DAAD Alumni Association USA
- Formation: May 17, 1996; 29 years ago
- Type: NGO
- Legal status: foundation
- Headquarters: 871 United Nations Plaza New York City, NY 10017
- Membership: ~1,000
- Staff: 1
- Volunteers: 15
- Website: www.daad-alumni-usa.org

= DAAD Alumni Association of the US =

Nonprofit organization

The DAAD Alumni Association USA (also short DAAD Alumni USA) is a private, nonprofit organization whose members are German Academic Exchange Service (DAAD) alumni and friends of international education. The association supports and promotes international educational and cultural exchange and the ideal most associated with mutual understanding among the peoples of the world.
The DAAD Alumni Association USA also conducts receptions in local communities in the U.S., and helps to host the annual Sound Understanding Concert at Carnegie Hall.

== Brief history ==
The DAAD Alumni Association USA engages current and former DAAD exchange participants in lifelong experiences that advance international understanding through volunteer service to communities, people-to-people diplomacy, and international dialogue.

The DAAD Alumni Association USA is part of a global network of over 160 DAAD alumni associations.

In 2023 the DAAD Alumni Association USA joined the German-American Alumni (GAA) network.

The DAAD is the world's largest funding organisation for the international exchange of students and scholars. Since it was founded in 1925, around 2.8 million scholars in Germany and abroad have received DAAD funding. Its budget is primarily derived from the German Federal Foreign Office, but also from other German ministries, the European Union and a number of enterprises, organisations and foreign governments.
In 2021, the DAAD funded more than 134,900 German and international scholars worldwide.

== Programs ==

=== The DAAD Alumni Association's Prize for Excellence in International Exchange ===

The DAAD Alumni Association's Prize for Excellence in International Exchange is awarded to recognize individuals who have made extraordinary contributions toward bringing peoples, cultures, or nations to greater understanding of others. The 2023 recipient of the award is John Torpey,
Presidential Professor of Sociology and History at the CUNY Graduate Center, Director of its Ralph Bunche Institute. and Director of its European Union Studies Center

===RISE Fellowships===

The DAAD Alumni Association USA collects donations in order to fund a number of RISE Fellowships for study in Germany.

== Current Leadership ==

Mechthild Schmidt Feist, Clinical Professor at New York University, School of Professional Studies, is the 2023 President of the DAAD Alumni Association USA.
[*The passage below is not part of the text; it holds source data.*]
Retinol metabolism - Delphinapterus leucas (beluga whale)
KEGG pathway dle00830
Organism: Delphinapterus leucas (beluga whale) (Eukaryotes > Animals > Mammals > Artiodactyla)
Class: Metabolism > Metabolism of cofactors and vitamins

## Reactions
beta-Carotene => Retinal. beta-Carotene + Oxygen <=> 2 Retinal (R00032, EC 1.13.11.63). Catalysed by beta-carotene 15,15'-dioxygenase: BCO1 (111179470).
Retinal => Retinoate. Retinal + NAD+ + H2O <=> Retinoate + NADH + H+ (R02123, EC 1.2.1.36). Catalysed by retinal dehydrogenase: ALDH1A1 (111174597), ALDH1A2 (111177659), ALDH1A3 (111187345).
Retinoate => all-trans-Retinoyl-beta-glucuronide. Retinoate + UDP-glucuronate <=> all-trans-Retinoyl-beta-glucuronide + UDP (R02902, EC 2.4.1.17). Catalysed by glucuronosyltransferase: 111168126, 111168146, 111168149, 111171956.
Retinoate => all-trans-18-Hydroxyretinoic acid. Retinoate + [Reduced NADPH---hemoprotein reductase] + Oxygen <=> all-trans-18-Hydroxyretinoic acid + [Oxidized NADPH---hemoprotein reductase] + H2O (R08390, EC 1.14.14.1, 1.14.14.-). Catalysed by cytochrome P450 family 1 subfamily A1: 111177818; cytochrome P450 family 2 subfamily C: 111172397; long-chain fatty acid omega-monooxygenase: 111171202, 111171379; cytochrome P450 family 26 subfamily A: CYP26A1 (111172487); cytochrome P450 family 26 subfamily B: CYP26B1 (111167902); cytochrome P450 family 26 subfamily C: CYP26C1 (111172488).
Retinoate => all-trans-5,6-Epoxyretinoic acid. Retinoate + NADPH + H+ + Oxygen <=> all-trans-5,6-Epoxyretinoic acid + NADP+ + H2O (R08391, EC 1.14.14.1). Catalysed by cytochrome P450 family 2 subfamily S1: 111180830.
Retinoate => all-trans-4-Hydroxyretinoic acid. Retinoate + [Reduced NADPH---hemoprotein reductase] + Oxygen <=> all-trans-4-Hydroxyretinoic acid + [Oxidized NADPH---hemoprotein reductase] + H2O (R08392, EC 1.14.14.1, 1.14.14.-). Catalysed by cytochrome P450 family 1 subfamily A1: 111177818; cytochrome P450 family 1 subfamily A2: 111177607; cytochrome P450 family 2 subfamily C: 111172397; cytochrome P450 family 2 subfamily S1: 111180830; cytochrome P450 family 2 subfamily W1: CYP2W1 (111169375); cytochrome P450 family 26 subfamily A: CYP26A1; cytochrome P450 family 26 subfamily B: CYP26B1; cytochrome P450 family 26 subfamily C: CYP26C1.
Retinal => Retinoate. Retinal + Oxygen + H2O <=> Retinoate + Hydrogen peroxide (R02125, EC 1.2.3.1). Catalysed by aldehyde oxidase: 111171714.
11-cis-Retinal <=> 11-cis-Retinol. 11-cis-Retinol + NAD+ <=> 11-cis-Retinal + NADH + H+ (R03048, EC 1.1.1.315, 1.1.1.-). Catalysed by 11-cis-retinol dehydrogenase / 3alpha-hydroxysteroid dehydrogenase: RDH5 (111173906); retinol dehydrogenase 10: RDH10 (111185614).
11-cis-Retinol => 11-cis-Retinyl palmitate. Palmitoyl-CoA + 11-cis-Retinol <=> CoA + 11-cis-Retinyl palmitate (R08381, EC 2.3.1.76). Catalysed by diacylglycerol O-acyltransferase 1: DGAT1 (111165111).
11-cis-Retinol => 11-cis-Retinyl palmitate. Palmitoylphosphatidylcholine + 11-cis-Retinol <=> 11-cis-Retinyl palmitate + 2-Acyl-sn-glycero-3-phosphocholine (R08389, EC 2.3.1.135). Catalysed by phosphatidylcholine-retinol O-acyltransferase: LRAT (111187711).
11-cis-Retinal <=> 11-cis-Retinol. 11-cis-Retinol + NADP+ <=> 11-cis-Retinal + NADPH + H+ (R08380, EC 1.1.1.-). Catalysed by retinol dehydrogenase 10: RDH10; retinol dehydrogenase 11: RDH11 (111173039).
9-cis-Retinol <=> 9-cis-Retinal. 9-cis-Retinol + NAD+ <=> 9-cis-Retinal + NADH + H+ (R08382, EC 1.1.1.315). Catalysed by 11-cis-retinol dehydrogenase / 3alpha-hydroxysteroid dehydrogenase: RDH5.
9-cis-Retinal => 9-cis-Retinoic acid. 9-cis-Retinal + Oxygen + H2O <=> 9-cis-Retinoic acid + Hydrogen peroxide (R08384, EC 1.2.3.1). Catalysed by aldehyde oxidase: 111171714.
9-cis-Retinal => 9-cis-Retinoic acid. 9-cis-Retinal + NAD+ + H2O <=> 9-cis-Retinoic acid + NADH + H+ (R08385, EC 1.2.1.36). Catalysed by retinal dehydrogenase: ALDH1A1, ALDH1A2, ALDH1A3.
9-cis-Retinol <=> 9-cis-Retinal. 9-cis-Retinol + NADP+ <=> 9-cis-Retinal + NADPH + H+ (R08383, EC 1.1.1.-). Catalysed by dehydrogenase/reductase SDR family member 4: 111164139; retinol dehydrogenase 11: RDH11; retinol dehydrogenase 12: RDH12 (111173259).
Retinol <=> Retinal. Retinol + NAD+ <=> Retinal + NADH + H+ (R02124, EC 1.1.1.1, 1.1.1.105). Catalysed by S-(hydroxymethyl)glutathione dehydrogenase / alcohol dehydrogenase: ADH5 (111179095), 111180532; retinol dehydrogenase / 3alpha-hydroxysteroid dehydrogenase: DHRS9 (111172833); retinol dehydrogenase 16: 111171225; 17beta-estradiol 17-dehydrogenase / all-trans-retinol dehydrogenase (NAD+) / 3alpha(17beta)-hydroxysteroid dehydrogenase (NAD+): HSD17B6 (111173857); alcohol dehydrogenase 1/7: ADH1C (111179094), ADH7 (111179097); all-trans-retinol dehydrogenase (NAD+): SDR16C5 (111165821).
Retinol => Retinyl ester. Acyl-CoA + Retinol <=> CoA + Retinyl ester (R02366, EC 2.3.1.76). Catalysed by diacylglycerol O-acyltransferase 1: DGAT1.
Retinyl ester => Retinol. Retinyl palmitate + H2O <=> Retinol + Hexadecanoic acid (R02368, EC 3.1.1.-). Catalysed by patatin-like phospholipase domain-containing protein 4: PNPLA4 (111167218).
Retinol <=> Retinyl palmitate. Palmitoyl-CoA + Retinol <=> CoA + Retinyl palmitate (R02367, EC 2.3.1.76). Catalysed by diacylglycerol O-acyltransferase 1: DGAT1.
Retinol => all-trans-13,14-Dihydroretinol. all-trans-13,14-Dihydroretinol + Acceptor <=> Retinol + Reduced acceptor (R07163, EC 1.3.99.23). Catalysed by all-trans-retinol 13,14-reductase: RETSAT (111165413).
Retinol <=> Retinal. Retinol + NADP+ <=> Retinal + NADPH + H+ (R08379, EC 1.1.1.300, 1.1.1.-). Catalysed by short-chain dehydrogenase/reductase 3: DHRS3 (111187101); dehydrogenase/reductase SDR family member 4: 111164139; retinol dehydrogenase 8: RDH8 (111166127); retinol dehydrogenase 10: RDH10; retinol dehydrogenase 11: RDH11; retinol dehydrogenase 12: RDH12; retinol dehydrogenase 13: RDH13 (111181006).
Retinol => Retinyl ester. Phosphatidylcholine + Retinol <=> 2-Acyl-sn-glycero-3-phosphocholine + Retinyl ester (R08387, EC 2.3.1.135). Catalysed by phosphatidylcholine-retinol O-acyltransferase: LRAT.
Retinyl ester => 11-cis-Retinol. Retinyl ester + H2O <=> 11-cis-Retinol + Fatty acid (R08388, EC 3.1.1.64). Catalysed by retinoid isomerohydrolase / lutein isomerase: RPE65 (111178432).
Retinol => all-trans-3,4-Didehydroretinol. Retinol + 2 Reduced adrenal ferredoxin + 2 H+ + Oxygen <=> all-trans-3,4-Didehydroretinol + 2 Oxidized adrenal ferredoxin + 2 H2O (R11952, EC 1.14.19.53). Catalysed by all-trans-retinol 3,4-desaturase: CYP27C1 (111183411).

## Compounds on the map
Retinal; Retinol; Retinoate; Rhodopsin; 11-cis-Retinol; Retinyl ester; beta-Carotene; 11-cis-Retinal; Retinyl palmitate; 11-cis-Retinyl palmitate; Bathorhodopsin; Lumirhodopsin; Metarhodopsin; Iodopsin; all-trans-Retinoyl-beta-glucuronide; all-trans-13,14-Dihydroretinol; 9-cis-Retinoic acid; all-trans-4-Hydroxyretinoic acid; all-trans-4-Oxoretinoic acid; all-trans-18-Hydroxyretinoic acid; all-trans-5,6-Epoxyretinoic acid; 9-cis-Retinal; 9-cis-Retinol; 4-Oxoretinol; all-trans-3,4-Didehydroretinol
MapMan bin: DNA damage response > DNA damage sensing and signalling > DNA damage response regulator (SOG1)
Species: Phyllostachys edulis
Database: MapMan bin assignment (PLAZA 5.0)
Identifier: 14.1.2
Parent terms: is a DNA damage response > DNA damage sensing and signalling

Genes assigned to this bin (3):
- PH02Gene05304
- PH02Gene18568
- PH02Gene28157
Lysine degradation I

Organism: Citrus sinensis
Source: Plant Reactome R-CSI-1119446; GO: L-lysine catabolic process (GO:0019477)

Inferred computationally, by protein orthology, from the curated rice pathway; names of forms and residue numbers follow that pathway's proteins.

Parent pathway: Amino acid catabolism

Steps:

(1) Lysine decarboxylase
L-Lys => CO2 + cadaverine
Compartment: cytosol
Catalyst: adenosinemethionine decarboxylase with lysine decarboxylase activity, lysine decarboxylase activity (EC 4.1.1.18)
Where:
  L-Lys = L-lysinium(1+)
  adenosinemethionine decarboxylase with lysine decarboxylase activity = any of Homologues of adenosinemethionine decarboxylase (LOC_Os04g42090), Homologues of adenosinemethionine decarboxylase (LOC_Os09g25625)
  Homologues of adenosinemethionine decarboxylase (LOC_Os04g42090) = any of orange1.1g039582m, orange1.1g035670m, orange1.1g019411m
  Homologues of adenosinemethionine decarboxylase (LOC_Os09g25625) = any of orange1.1g039582m, orange1.1g035670m, orange1.1g019411m

Members (3): orange1.1g019411m, orange1.1g035670m, orange1.1g039582m
  Tgfa (103725901): transforming growth factor alpha [K08774]
  Avpr1b (103725975): arginine vasopressin receptor 1B [K04227]
  Chrm2 (103726078): cholinergic receptor muscarinic 2 [K04130]
  103726091: putative V-set and immunoglobulin domain-containing-like protein IGHV4OR15-8 [K06856]
  Slc25a31 (103726219): solute carrier family 25 member 31 [K05863]
  Orai3 (103726337): ORAI calcium release-activated calcium modulator 3 [K16058]
  Phkg2 (103726346): phosphorylase kinase catalytic subunit gamma 2 [K00871; EC 2.7.11.19]
  Atp2a1 (103726408): ATPase sarcoplasmic/endoplasmic reticulum Ca2+ transporting 1 [K05853; EC 7.2.2.10]
  Atp2b1 (103726423): ATPase plasma membrane Ca2+ transporting 1 [K05850; EC 7.2.2.10]
  Vdac3 (103726618): voltage dependent anion channel 3 [K15041]
  Htr2a (103726746): 5-hydroxytryptamine receptor 2A [K04157]
  Cysltr2 (103726776): cysteinyl leukotriene receptor 2 [K04323]
  Camk1g (103727073): calcium/calmodulin dependent protein kinase IG [K08794; EC 2.7.11.17]
  Fgf9 (103727190): fibroblast growth factor 9 [K04358]
  Flt1 (103727233): fms related tyrosine kinase 1 [K05096; EC 2.7.10.1]
  Adora2b (103727344): adenosine A2b receptor [K04267]
  Fgf6 (103727544): fibroblast growth factor 6 [K04358]
  Fgf23 (103727545): fibroblast growth factor 23 [K22428]
  Bdkrb2 (103727666): bradykinin receptor B2 [K03916]
  Bdkrb1 (103727686): bradykinin receptor B1 [K03915]
  Plcd4 (103727720): phospholipase C delta 4 [K05857; EC 3.1.4.11]
  Ppp3ca (103728037): protein phosphatase 3 catalytic subunit alpha [K04348; EC 3.1.3.16]
  Tacr3 (103728071): tachykinin receptor 3 [K04224]
  Prkacb (103728095): protein kinase cAMP-activated catalytic subunit beta [K04345; EC 2.7.11.11]
  Mcoln2 (103728105): mucolipin 2 [K04993]
  Mcoln3 (103728130): mucolipin 3 [K04994]
  Cd38 (103728882): CD38 molecule [K01242; EC 3.2.2.6, 2.4.99.20]
  103729208: calmodulin-alpha-like [K02183]
  Fgfr2 (103729272): fibroblast growth factor receptor 2 [K05093; EC 2.7.10.1]
  Ednra (103729397): endothelin receptor type A [K04197]
  Pde1c (103729458): phosphodiesterase 1C [K13755; EC 3.1.4.17]
  Prkcg (103729666): protein kinase C gamma [K19663; EC 2.7.11.13]
  Tacr2 (103729732): tachykinin receptor 2 [K04223]
  Vdac1 (103729749): voltage dependent anion channel 1 [K05862]
  Pde1a (103729868): phosphodiesterase 1A [K13755; EC 3.1.4.17]
  Ptk2b (103730003): protein tyrosine kinase 2 beta [K05871; EC 2.7.10.2]
  Adcy7 (103730120): adenylate cyclase 7 [K08047; EC 4.6.1.1]
  Hgf (103730723): hepatocyte growth factor [K05460]
  Vegfa (103730772): vascular endothelial growth factor A [K05448]
  Mylk2 (103731078): myosin light chain kinase 2 [K00907; EC 2.7.11.18]
  Atp2b3 (103731188): ATPase plasma membrane Ca2+ transporting 3 [K05850; EC 7.2.2.10]
  Sln (103731328): sarcolipin [K22642]
  Cacna1e (103731375): calcium voltage-gated channel subunit alpha1 E [K04852]
  Grin2a (103731589): glutamate ionotropic receptor NMDA type subunit 2A [K05209]
  Pdgfd (103731702): platelet derived growth factor D [K05450]
  Adrb1 (103731758): adrenoceptor beta 1 [K04141]
  Cacna1s (103731814): calcium voltage-gated channel subunit alpha1 S [K04857]
  Atp2b4 (103731865): ATPase plasma membrane Ca2+ transporting 4 [K05850; EC 7.2.2.10]
  Fgfr4 (103732354): fibroblast growth factor receptor 4 [K05095; EC 2.7.10.1]
  Adra1a (103732394): adrenoceptor alpha 1A [K04135]
  Grin1 (103732604): glutamate ionotropic receptor NMDA type subunit 1 [K05208]
  Cacna1b (103732608): calcium voltage-gated channel subunit alpha1 B [K04849]
  Erln (103732722): small integral membrane protein 6 [K26468]
  Grin2c (103732757): glutamate ionotropic receptor NMDA type subunit 2C [K05211]
  Sphk1 (103732783): sphingosine kinase 1 [K04718; EC 2.7.1.91]
  Fgf7 (103733041): fibroblast growth factor 7 [K04358]
  Orai2 (103733483): ORAI calcium release-activated calcium modulator 2 [K16057]
  Ret (103733801): ret proto-oncogene [K05126; EC 2.7.10.1]
  Plcz1 (103733964): phospholipase C zeta 1 [K05861; EC 3.1.4.11]
  Fgf10 (103734036): fibroblast growth factor 10 [K04358]
  Drd5 (103734219): dopamine receptor D5 [K05840]
  Kdr (103734390): kinase insert domain receptor [K05098; EC 2.7.10.1]
Homologous recombination - Mycosarcoma maydis
KEGG pathway uma03440
Organism: Mycosarcoma maydis (Eukaryotes > Fungi > Basidiomycetes > Ustilaginomycetes)
Only part of this genome's gene assignments is listed here.
Class: Genetic Information Processing > Replication and repair

Homologous recombination (HR) is essential for the accurate repair of DNA double-strand breaks (DSBs), potentially lethal lesions. HR takes place in the late S-G2 phase of the cell cycle and involves the generation of a single-stranded region of DNA, followed by strand invasion, formation of a Holliday junction, DNA synthesis using the intact strand as a template, branch migration and resolution. It is investigated that RecA/Rad51 family proteins play a central role. The breast cancer susceptibility protein Brca2 and the RecQ helicase BLM (Bloom syndrome mutated) are tumor suppressors that maintain genome integrity, at least in part, through HR.

Interactions and regulation (reference wiring, genes placed by orthology)
- UMAG_01085 [RAD50] binds UMAG_04704 [MRE11].

Genes
- UMAG_05064: putative MCM DNA helicase complex subunit MCM5 [K02209; EC 5.6.2.3]
- UMAG_06402: putative mini-chromosome maintenance complex protein 7 [K02210; EC 5.6.2.3]
- UMAG_01646: putative replication licensing factor MCM4 [K02212; EC 5.6.2.3]
- UMAG_11087: hypothetical protein [K02216; EC 2.7.11.1]
- UMAG_01458: putative DNA-directed DNA polymerase delta POL3 [K02327; EC 2.7.7.7]
- UMAG_04976: hypothetical protein [K02328]
- UMAG_01445: putative MCM DNA helicase complex subunit MCM2 [K02540; EC 5.6.2.3]
- UMAG_01679: putative pre-replication complex, subunit [K02541; EC 5.6.2.3]
- UMAG_00366: putative replication-related protein [K02542; EC 5.6.2.3]
- UMAG_11016: exonuclease REC1 [K02830; EC 3.1.11.2]
- UMAG_11929: hypothetical protein [K03165; EC 5.6.2.1]
- UMAG_03766: hypothetical protein [K03504]
- UMAG_00527: hypothetical protein [K03505]
- UMAG_01691: hypothetical protein [K03657; EC 5.6.2.4]
- UMAG_15011: hypothetical protein [K04728; EC 2.7.11.1]
- UMAG_01110: hypothetical protein [K06640; EC 2.7.11.1]
- UMAG_05156: putative Replication factor-A protein 1 [K07466]
- UMAG_10487: putative E2 ubiquitin-conjugating protein [K10580; EC 2.3.2.23]
- UMAG_05085: hypothetical protein [K10627; EC 2.3.2.27]
- UMAG_02579: hypothetical protein [K10739]
- UMAG_04165: hypothetical protein [K10740]
- UMAG_05028: hypothetical protein [K10742; EC 5.6.2.3, 3.1.-.-]
- UMAG_03141: hypothetical protein [K10746; EC 3.1.-.-]
- UMAG_11196: putative DNA ligase I [K10747; EC 6.5.1.1, 6.5.1.6, 6.5.1.7]
- UMAG_04704: hypothetical protein [K10865]
- UMAG_01085: putative DNA repair protein [K10866; EC 3.6.-.-]
- UMAG_02874: hypothetical protein [K10901; EC 5.6.2.4]
- UMAG_11783: hypothetical protein [K10990]
- UMAG_10910: hypothetical protein [K10994; EC 3.1.11.2]
- UMAG_00469: putative histone H2AZ [K11251]
- UMAG_01504: putative histone H2A [K11251]
- UMAG_00911: hypothetical protein [K14635; EC 5.6.2.4]
- UMAG_02718: hypothetical protein [K15255; EC 5.6.2.3]
- UMAG_02863: hypothetical protein [K15338; EC 3.1.-.-]
- UMAG_04558: hypothetical protein [K22817; EC 2.3.2.27]
A KEGG organism pathway
Organism: Streptomyces argyrophylli (Prokaryotes > Bacteria > Actinomycetota > Streptomyces)

## Reactions
* Cephalosporin C => Deacetylcephalosporin C. Cephalosporin C + H2O <=> Deacetylcephalosporin C + Acetate (R03062, EC 3.1.1.41). Catalysed by cephalosporin-C deacetylase: HKX69_31580.
* Cephalosporin C => (7R)-7-(5-Carboxy-5-oxopentanoyl)aminocephalosporinate. Cephalosporin C + H2O + Oxygen <=> (7R)-7-(5-Carboxy-5-oxopentanoyl)aminocephalosporinate + Ammonia + Hydrogen peroxide (R07400, EC 1.4.3.3). Catalysed by D-amino-acid oxidase: HKX69_04620.
* Penicillin => 6-Aminopenicillanate. Penicillin + H2O <=> Carboxylate + 6-Aminopenicillanate (R02170, EC 3.5.1.11). Catalysed by penicillin G amidase: HKX69_18055, HKX69_19860.
* Penicillin => Penicilloic acid. Penicillin + H2O <=> Penicilloic acid (R06363, EC 3.5.2.6). Catalysed by beta-lactamase class A: bla (HKX69_01960), HKX69_01970.

This pathway is Penicillin and cephalosporin biosynthesis - Streptomyces argyrophylli.
KEGG pathway sarg00311
Class: Metabolism > Biosynthesis of other secondary metabolites

Penicillins (Penams) and cephalosporins (cephems) are beta-lactam antibiotics containing 6-aminopenicillanate (6-APA) and 7-aminocephalosporanate (7-ACA) nuclei, respectively. 6-APA and 7-ACA are key intermediates for a variety of semisynthetic penicillin and cephalosporin derivatives. Penicillins are produced only by fungi, while cephalosporins (including cephamycins) are produced by fungi and bacteria. Both antibiotics are synthesized from L-2-aminoadipate, L-cysteine and L-valine through a common pathway. It starts with the condensation of these three amino acids by the non-ribosomal peptide synthetase to form the tripeptide delta-(L-2-aminoadipyl)-L-cysteinyl-D-valine (ACV). The linear ACV tripeptide is then converted to bicyclic isopenicillin N by isopenicillin N synthase, in which the beta-lactam ring is formed. Isopenicillin N is the branch point of penicillin and cephalosporin pathways.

Manfred Philipp, Professor emeritus of Chemistry at Lehman College
and Professor emeritus of Biochemistry and Chemistry at the CUNY Graduate Center and 2018 President of the Fulbright Association, is the current Vice President. He was President of the Association in 2013–4.

Sigrid Berka, Professor of German; executive director, International Engineering Program at the University of Rhode Island, is chair of the Excellence Award Committee.

Erika Berroth, Associate Professor of German at Southwestern University, is co-Secretary.

Ingo Brachmann, Technical Manager for Project Analysis, Oversight, and Review at the National Nuclear Security Administration, is Treasurer.

Tina Frühauf, Adjunct Associate Professor at Columbia University and member of the doctoral faculty of the CUNY Graduate Center, is member of the Fundraising and Program Committees.

Erich Haratsch, 2019-2021 President of the Association, is chair of the Governance Committee.

Helena Kane Finn a visiting scholar at Columbia University's Institute for the Study of Human Rights was the 2022 President of the Association.

Anne MacLachlan, retired Senior Research Associate and Visiting Scholars Coordinator at the University of California, Berkeley Center for Studies in Higher Education, is Chair of the University Liaison Committee.

Christopher Medalis, Director, Office of Research and Sponsored Programs at the School for International Training, is co-Treasurer.

Can M. Olgun, a faculty member at the Borough of Manhattan Community College, is member of the Program Committee.

Ingeborg Rocker a professor at the Georgia Tech School of Architecture, is the most recent Vice President.

Susanne Rott a professor of Germanic Studies at the University of Illinois Chicago, is Chair of the Scholarship Committee.

Uli Wagner, Principal/Owner at Uli Wagner Design Lab, is a member of the Media and Web Committee.

Rick White, a professor at Sam Houston State University is a member of the Scholarship and University Liaison Committees
Rebecca Williams is Co-Secretary and Chair of the Fundraising Committee.

Helene Zimmer-Loew is former president and Honorary Member of the Board.

Amra Dumisic is the liaison to DAAD.